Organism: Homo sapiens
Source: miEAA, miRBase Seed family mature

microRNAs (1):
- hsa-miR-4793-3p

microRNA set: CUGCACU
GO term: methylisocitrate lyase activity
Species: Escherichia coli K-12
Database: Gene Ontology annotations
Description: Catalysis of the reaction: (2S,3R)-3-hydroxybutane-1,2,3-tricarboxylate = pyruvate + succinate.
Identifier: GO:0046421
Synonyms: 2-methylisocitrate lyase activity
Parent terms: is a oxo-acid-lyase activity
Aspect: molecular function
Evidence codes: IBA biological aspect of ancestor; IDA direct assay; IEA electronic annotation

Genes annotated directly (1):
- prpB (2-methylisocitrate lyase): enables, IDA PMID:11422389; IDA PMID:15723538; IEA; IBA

**********

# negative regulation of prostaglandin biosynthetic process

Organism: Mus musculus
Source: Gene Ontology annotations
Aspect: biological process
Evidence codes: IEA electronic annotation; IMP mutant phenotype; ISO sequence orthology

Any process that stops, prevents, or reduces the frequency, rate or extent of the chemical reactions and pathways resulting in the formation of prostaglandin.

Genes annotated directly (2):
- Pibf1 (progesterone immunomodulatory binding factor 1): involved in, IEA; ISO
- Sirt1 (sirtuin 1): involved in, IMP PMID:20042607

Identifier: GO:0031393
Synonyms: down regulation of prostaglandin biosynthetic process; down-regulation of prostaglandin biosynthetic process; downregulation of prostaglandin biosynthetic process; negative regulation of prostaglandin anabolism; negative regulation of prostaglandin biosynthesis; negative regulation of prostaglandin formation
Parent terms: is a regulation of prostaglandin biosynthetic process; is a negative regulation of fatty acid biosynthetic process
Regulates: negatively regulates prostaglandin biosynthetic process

**********

Once you have checked every line of the material above, return the ones that hold the string "involved".

__TASK RESULT__
- Pibf1 (progesterone immunomodulatory binding factor 1): involved in, IEA; ISO
- Sirt1 (sirtuin 1): involved in, IMP PMID:20042607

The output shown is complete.